Yesterday a bot, claiming to be me, emailed all the staff at church, in my name and style, asking them to discreetly sort out some gift tokens on Amazon.  This wasn’t a data breach, because all those emails are on the church website and so they’re easily harvested, but nevertheless.  

So I sent a quick email round everyone to check that we all know to ignore it (it’s not the first time it’s happened).  

But still – it was weird receiving a spam email from myself.

And daily, now, I’m receiving invitations from ‘book clubs’, to join their discussions and promote one of my books.  There’s a catch of course.  I’ll have to pay for the privilege.

Each of those invitations is crafted to make it look like they’ve read the book in question.  Each of them is worded differently.  And none of them comes from a human.

AI is getting good at impersonating the human.

If you’re a pastor, you’ve probably lingered over the temptation more than once.

I write a brief message to the church family each week, to encourage them on a Wednesday.  It would be the work of half an hour to write a prompt to get Claude to write them for me.  I have hundreds stored on my laptop, and I can teach it my vice and style.  That’s a couple of hours I will have saved each week.  Should I?

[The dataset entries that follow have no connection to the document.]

- 0.013 mM for L-Ala-L-Ala-L-Phe-p-nitroanilide (wild type enzyme, in 100 mM potassium phosphate buffer, pH 7.5, containing 2 mM dithiothreitol, and 15% glycerol, at 37°C); Mus musculus [Lindas 2008]
- 0.014 mM for Ala-Ala-Ala-4-nitroanilide (pH 8.3, 37°C); Mus musculus [Eklund 2012b]
- 0.014 mM for L-Ala-L-Ala-L-Ala 4-nitroanilide (mutant H267A, pH 8.3, 37°C); Mus musculus [Eklund 2012b]
- 0.015 mM for Ala-Ala-Ala-4-nitroanilide (pH 6.8, 37°C); Drosophila melanogaster [Eklund 2012b]
- 0.015 mM for Arg-Arg-Ala-(phospho)Ser-Val-Ala (pH 7.5); Rattus norvegicus [Balöw 1983]
- 0.015 mM for L-Ala-L-Ala-L-Ala 4-nitroanilide (wild-type, pH 6.8, 37°C); Drosophila melanogaster [Eklund 2012b]
- 0.016 mM for Ala-Ala-Phe 4-methylcoumarin 7-amide; Homo sapiens [Balöw 1986]
- 0.017 mM for Ala-Ala-Ala-4-nitroanilide (pH 7.9, 37°C); Homo sapiens [Eklund 2012b]
- 0.017 mM for Ala-Ala-Phe-4-nitroanilide (pH 6.8, 37°C); Mus musculus [Eklund 2012b]
- 0.017 mM for L-Ala-L-Ala-L-Ala 4-nitroanilide (pH 7.9, 37°C); Homo sapiens [Eklund 2012b]
- 0.017 mM for L-Ala-L-Ala-L-Phe 4-nitroanilide (mutant H267A, pH 6.8, 37°C); Mus musculus [Eklund 2012b]
- 0.02 mM for Ala-Ala-Phe-p-nitroanilide (pH 7.5, 37°C); Homo sapiens [Tomkinson 2000]
- 0.024 mM for Ala-Ala-Ala-4-nitroanilide (pH 8.3, 37°C); Homo sapiens [Eklund 2012b]
- 0.024 mM for Ala-Ala-Phe-4-nitroanilide (pH 6.4, 37°C); Mus musculus [Eklund 2012b]
- 0.024 mM for L-Ala-L-Ala-L-Ala 4-nitroanilide (pH 8.3, 37°C); Homo sapiens [Eklund 2012b]
- 0.024 mM for L-Ala-L-Ala-L-Phe 4-nitroanilide (mutant H267A, pH 6.4, 37°C); Mus musculus [Eklund 2012b]
- 0.028 mM for Ala-Ala-Phe-4-nitroanilide (pH 7.6, 37°C); Mus musculus [Eklund 2012b]
- 0.028 mM for L-Ala-L-Ala-L-Phe 4-nitroanilide (mutant H267A, pH 7.6, 37°C); Mus musculus [Eklund 2012b]
- 0.03 mM for Ala-Ala-Ala-4-nitroanilide (pH 8.3, 37°C); Drosophila melanogaster [Eklund 2012b]
- 0.03 mM for Ala-Ala-Phe-4-nitroanilide (pH 6.8, 37°C); Homo sapiens [Eklund 2012b]
- 0.03 mM for L-Ala-L-Ala-L-Ala 4-nitroanilide (wild-type, pH 8.3, 37°C); Drosophila melanogaster [Eklund 2012b]
- 0.03 mM for L-Ala-L-Ala-L-Phe 4-nitroanilide (pH 6.8, 37°C); Homo sapiens [Eklund 2012b]
- 0.036 mM for L-Ala-L-Ala-L-Ala 4-nitroanilide (wild-type, pH 6.4, 37°C); Drosophila melanogaster [Eklund 2012b]
- 0.037 mM for Ala-Ala-Phe-4-nitroanilide (pH 7.9, 37°C); Mus musculus [Eklund 2012b]
- 0.037 mM for L-Ala-L-Ala-L-Phe 4-nitroanilide (mutant H267A, pH 7.9, 37°C); Mus musculus [Eklund 2012b]
- 0.039 mM for Ala-Ala-Ala-4-nitroanilide (pH 7.0, 37°C, mutant D387G); Drosophila melanogaster [Eklund 2012b]
- 0.039 mM for L-Ala-L-Ala-L-Ala 4-nitroanilide (mutant D387G, pH 7.6, 37°C); Drosophila melanogaster [Eklund 2012b]
- 0.042 mM for Ala-Ala-Phe-4-nitroanilide (pH 6.4, 37°C); Homo sapiens [Eklund 2012b]
- 0.042 mM for L-Ala-L-Ala-L-Phe 4-nitroanilide (pH 6.4, 37°C); Homo sapiens [Eklund 2012b]
- 0.05 mM for Ala-Ala-Ala-4-nitroanilide (pH 6.2, 37°C, mutant H267A); Mus musculus [Eklund 2012b]
- 0.05 mM for Ala-Ala-Ala-4-nitroanilide (pH 6.7, 37°C, mutant D387G); Drosophila melanogaster [Eklund 2012b]
- 0.05 mM for Ala-Ala-Ala-4-nitroanilide (pH 6.7, 37°C, mutant H267A); Mus musculus [Eklund 2012b]
- 0.05 mM for Ala-Ala-Phe-4-nitroanilide (pH 7.6, 37°C); Homo sapiens [Eklund 2012b]
- 0.05 mM for L-Ala-L-Ala-L-Ala 4-nitroanilide (mutant D387G, pH 6.8, 37°C); Drosophila melanogaster [Eklund 2012b]
- 0.05 mM for L-Ala-L-Ala-L-Ala 4-nitroanilide (wild-type, pH 6.4, 37°C); Mus musculus [Eklund 2012b]
- 0.05 mM for L-Ala-L-Ala-L-Ala 4-nitroanilide (wild-type, pH 6.8, 37°C); Mus musculus [Eklund 2012b]
- 0.05 mM for L-Ala-L-Ala-L-Phe 4-nitroanilide (pH 7.6, 37°C); Homo sapiens [Eklund 2012b]
- 0.054 mM for Ala-Ala-Ala-4-nitroanilide (pH 7.0, 37°C, mutant H267A); Mus musculus [Eklund 2012b]
- 0.054 mM for Ala-Ala-Phe-4-nitroanilide (pH 8.3, 37°C); Mus musculus [Eklund 2012b]
- 0.054 mM for L-Ala-L-Ala-L-Ala 4-nitroanilide (wild-type, pH 7.6, 37°C); Mus musculus [Eklund 2012b]
- 0.054 mM for L-Ala-L-Ala-L-Phe 4-nitroanilide (mutant H267A, pH 8.3, 37°C); Mus musculus [Eklund 2012b]
- 0.056 mM for Ala-Ala-Phe-4-nitroanilide (pH 7.0, 37°C, mutant H267A); Mus musculus [Eklund 2012b]
- 0.056 mM for L-Ala-L-Ala-L-Phe 4-nitroanilide (wild-type, pH 7.6, 37°C); Mus musculus [Eklund 2012b]
- 0.057 mM for Ala-Ala-Ala-4-nitroanilide (pH 7.3, 37°C, mutant H267A); Mus musculus [Eklund 2012b]
- 0.057 mM for L-Ala-L-Ala-L-Ala 4-nitroanilide (wild-type, pH 7.9, 37°C); Mus musculus [Eklund 2012b]
- 0.058 mM for Ala-Ala-Phe-4-nitroanilide (pH 7.6, 37°C); Drosophila melanogaster [Eklund 2012b]
- 0.058 mM for L-Ala-L-Ala-L-Phe 4-nitroanilide (wild-type, pH 7.6, 37°C); Drosophila melanogaster [Eklund 2012b]
- 0.06 mM for Ala-Ala-Ala-4-nitroanilide (pH 6.2, 37°C, mutant D387G); Drosophila melanogaster [Eklund 2012b]
- 0.06 mM for Ala-Ala-Ala-4-nitroanilide (pH 7.3, 37°C, mutant D387G); Drosophila melanogaster [Eklund 2012b]
- 0.06 mM for Ala-Ala-Phe-4-nitroanilide (pH 7.9, 37°C); Homo sapiens [Eklund 2012b]
- 0.06 mM for L-Ala-L-Ala-L-Ala 4-nitroanilide (mutant D387G, pH 6.4, 37°C); Drosophila melanogaster [Eklund 2012b]
- 0.06 mM for L-Ala-L-Ala-L-Ala 4-nitroanilide (mutant D387G, pH 7.9, 37°C); Drosophila melanogaster [Eklund 2012b]
- 0.06 mM for L-Ala-L-Ala-L-Phe 4-nitroanilide (pH 7.9, 37°C); Homo sapiens [Eklund 2012b]
- 0.062 mM for Ala-Ala-Ala-4-nitroanilide (pH 7.6, 37°C, mutant H267A); Mus musculus [Eklund 2012b]
- 0.062 mM for Ala-Ala-Phe-4-nitroanilide (pH 7.6, 37°C, mutant H267A); Mus musculus [Eklund 2012b]
- 0.062 mM for L-Ala-L-Ala-L-Ala 4-nitroanilide (wild-type, pH 8.3, 37°C); Mus musculus [Eklund 2012b]
- 0.062 mM for L-Ala-L-Ala-L-Phe 4-nitroanilide (wild-type, pH 8.3, 37°C); Mus musculus [Eklund 2012b]
- 0.07 mM for Ala-Ala-Phe-4-nitroanilide (pH 6.7, 37°C, mutant H267A); Mus musculus [Eklund 2012b]
- 0.07 mM for L-Ala-L-Ala-L-Phe 4-nitroanilide (wild-type, pH 6.8, 37°C); Mus musculus [Eklund 2012b]
- 0.074 mM for Ala-Ala-Phe-4-nitroanilide (pH 7.9, 37°C); Drosophila melanogaster [Eklund 2012b]
- 0.074 mM for L-Ala-L-Ala-L-Phe 4-nitroanilide (wild-type, pH 7.9, 37°C); Drosophila melanogaster [Eklund 2012b]
- 0.09 mM for Ala-Ala-Phe-4-nitroanilide (pH 6.8, 37°C); Drosophila melanogaster [Eklund 2012b]
- 0.09 mM for Ala-Ala-Phe-4-nitroanilide (pH 7.3, 37°C, mutant H267A); Mus musculus [Eklund 2012b]
- 0.09 mM for L-Ala-L-Ala-L-Phe 4-nitroanilide (wild-type, pH 6.8, 37°C); Drosophila melanogaster [Eklund 2012b]
- 0.09 mM for L-Ala-L-Ala-L-Phe 4-nitroanilide (wild-type, pH 7.9, 37°C); Mus musculus [Eklund 2012b]
- 0.1 mM for Ala-Ala-Phe-4-nitroanilide (pH 6.2, 37°C, mutant H267A); Mus musculus [Eklund 2012b]
- 0.1 mM for L-Ala-L-Ala-L-Phe 4-nitroanilide (wild-type, pH 6.4, 37°C); Mus musculus [Eklund 2012b]
- 0.11 mM for Ala-Ala-Phe-4-nitroanilide (pH 7.6, 37°C, mutant D387G); Drosophila melanogaster [Eklund 2012b]
- 0.11 mM for Ala-Ala-Phe-7-amido-4-methylcoumarin; Arabidopsis sp. [Book 2005]
- 0.11 mM for L-Ala-L-Ala-L-Phe 4-nitroanilide (mutant D387G, pH 8.3, 37°C); Drosophila melanogaster [Eklund 2012b]
- 0.12 mM for L-Ala-L-Ala-L-Phe 4-nitroanilide (pH 8.3, 37°C); Homo sapiens [Eklund 2012b]
- 0.12 mM for L-Ala-L-Ala-L-Phe 4-nitroanilide (wild-type, pH 8.3, 37°C); Drosophila melanogaster [Eklund 2012b]
- 0.13 mM for Ala-Ala-Ala-4-nitroanilide (pH 7.6, 37°C, mutant D387G); Drosophila melanogaster [Eklund 2012b]
- 0.13 mM for L-Ala-L-Ala-L-Ala 4-nitroanilide (mutant D387G, pH 8.3, 37°C); Drosophila melanogaster [Eklund 2012b]
- 0.2 mM for Ala-Ala-Phe-4-nitroanilide (pH 6.2, 37°C, mutant D387G); Drosophila melanogaster [Eklund 2012b]
- 0.2 mM for L-Ala-L-Ala-L-Phe 4-nitroanilide (mutant D387G, pH 6.4, 37°C); Drosophila melanogaster [Eklund 2012b]
- 0.21 mM for Ala-Ala-Phe-4-nitroanilide (pH 6.4, 37°C); Drosophila melanogaster [Eklund 2012b]
- 0.21 mM for L-Ala-L-Ala-L-Phe 4-nitroanilide (wild-type, pH 6.4, 37°C); Drosophila melanogaster [Eklund 2012b]
- 0.25 mM for Ala-Ala-Phe-4-nitroanilide (pH 7.0, 37°C, mutant D387G); Drosophila melanogaster [Eklund 2012b]
- 0.25 mM for L-Ala-L-Ala-L-Phe 4-nitroanilide (mutant D387G, pH 7.6, 37°C); Drosophila melanogaster [Eklund 2012b]
- 0.27 mM for Ala-Ala-Phe-4-nitroanilide (pH 7.3, 37°C, mutant D387G); Drosophila melanogaster [Eklund 2012b]
- 0.27 mM for L-Ala-L-Ala-L-Phe 4-nitroanilide (mutant D387G, pH 7.9, 37°C); Drosophila melanogaster [Eklund 2012b]
- 0.3 mM for L-Ala-L-Ala-L-Phe 4-nitroanilide (mutant D387G, pH 6.8, 37°C); Drosophila melanogaster [Eklund 2012b]
- 0.33 mM for Ala-Ala-Phe-4-nitroanilide (pH 6.7, 37°C, mutant D387G); Drosophila melanogaster [Eklund 2012b]
- 0.44 mM for Ala-Ala-Phe-7-amido-4-methylcoumarin (pH 7.5, 30°C, recombinant enzyme); Drosophila sp. (in: flies) [Seyit 2006]
- 0.47 mM for Ala-Ala-Phe-7-amido-4-methylcoumarin (pH 7.5, 30°C, native enzyme); Drosophila sp. (in: flies) [Seyit 2006]
- 0.5 mM for L-Ala-L-Ala-L-Phe 4-nitroanilide (mutant E331Q, pH 7.9, 37°C); Mus musculus [Eklund 2012b]
- 0.6 mM for L-Ala-L-Ala-L-Ala 4-nitroanilide (mutant E331Q, pH 7.9, 37°C); Mus musculus [Eklund 2012b]
- 0.6 mM for L-Ala-L-Ala-L-Phe 4-nitroanilide (mutant E331Q, pH 8.3, 37°C); Mus musculus [Eklund 2012b]
- 0.88 mM for Ala-Ala-Phe-4-nitroanilide (pH 7.5, 37°C, recombinant enzyme); Kitasatospora herbaricolor [Ekino 2018]
- 0.9 mM for L-Ala-L-Ala-L-Phe 4-nitroanilide (mutant E331Q, pH 7.6, 37°C); Mus musculus [Eklund 2012b]
- 1 mM for L-Ala-L-Ala-L-Phe-p-nitroanilide (mutant enzyme E331K, Km above 1.0 mM, in 100 mM potassium phosphate buffer, pH 7.5, containing 2 mM dithiothreitol, and 15% glycerol, at 37°C); Mus musculus [Lindas 2008]
- 1 mM for L-Ala-L-Ala-L-Phe-p-nitroanilide (mutant enzyme E331Q, Km above 1.0 mM, in 100 mM potassium phosphate buffer, pH 7.5, containing 2 mM dithiothreitol, and 15% glycerol, at 37°C); Mus musculus [Lindas 2008]
- 1.19 mM for L-Ala-L-Ala-L-Ala 4-nitroanilide (mutant E331Q, pH 7.6, 37°C); Mus musculus [Eklund 2012b]
- 20 mM for L-Ala-L-Ala-L-Ala 4-nitroanilide (mutant E331Q, pH 6.8, 37°C); Mus musculus [Eklund 2012b]
- 3.3 mM for L-Ala-L-Ala-L-Ala 4-nitroanilide (mutant E331Q, pH 6.4, 37°C); Mus musculus [Eklund 2012b]
- 30 mM for L-Ala-L-Ala-L-Phe 4-nitroanilide (mutant E331Q, pH 6.4, 37°C); Mus musculus [Eklund 2012b]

Ditto for a bible study.  Ditto for breaking the back of a sermon.

Now, leave your pastor-world, and join some very worried creatives in your church

Maybe a graphic designer.  An architect. Perhaps even a commercially viable artist.

Each of them has seen their professional life eaten into by the ease of the rest of us using AI.

What are they there for? Does an architect just exist to double check the plans that Claude has thrown up?

Why spend days with paper and paint, when CoPilot can design a quite decent poster in exactly your style, in seconds?  Because it’s only going to be looked at for seconds.

And ask any artist if they have seen computer generated art which is designed to sell – to outsell the human.  Remember, equip a laptop with the right output, and a sketch in pencil, even a painting in oils, can be turned out at speed, on time, in exactly the size and colour that a client wants.

The question they’re wrestling with, is this:  What is the point of being a human artist?  Their non-Christian colleagues are asking exactly the same question.

If making art is just a hobby, like it is for me, it’s a non-question. I just do it to have fun.  But what if it’s the way you make sure you and your family eat? Indoors?

And what if it’s about more than that? If art is about people being moved in some way, does it matter if they’re moved by an algorithmic product? Or what if we put the word ‘spiritual’ into that sentence – does it even mean anything?

Does having a pulse, a brain, a soul, bring anything to the party?  Creatives have an instinct which is crying out that the answer is yes, but they – the non-Christians especially – are having a really hard time justifying that in the studio, at the desk, as they draw their salaries.

And, yes, I do realise the irony of using AI to generate the image for this blog post.  It’s deliberate.  And, to be clear, this post, like all my posts, has been written by me.

Now, get back into your pastor-world. How are you going to teach your creative Christians?  How are you going to reach your local creative non-Christians?

Have you felt that pressure? Have you tried to come up with some answers?

Pile in!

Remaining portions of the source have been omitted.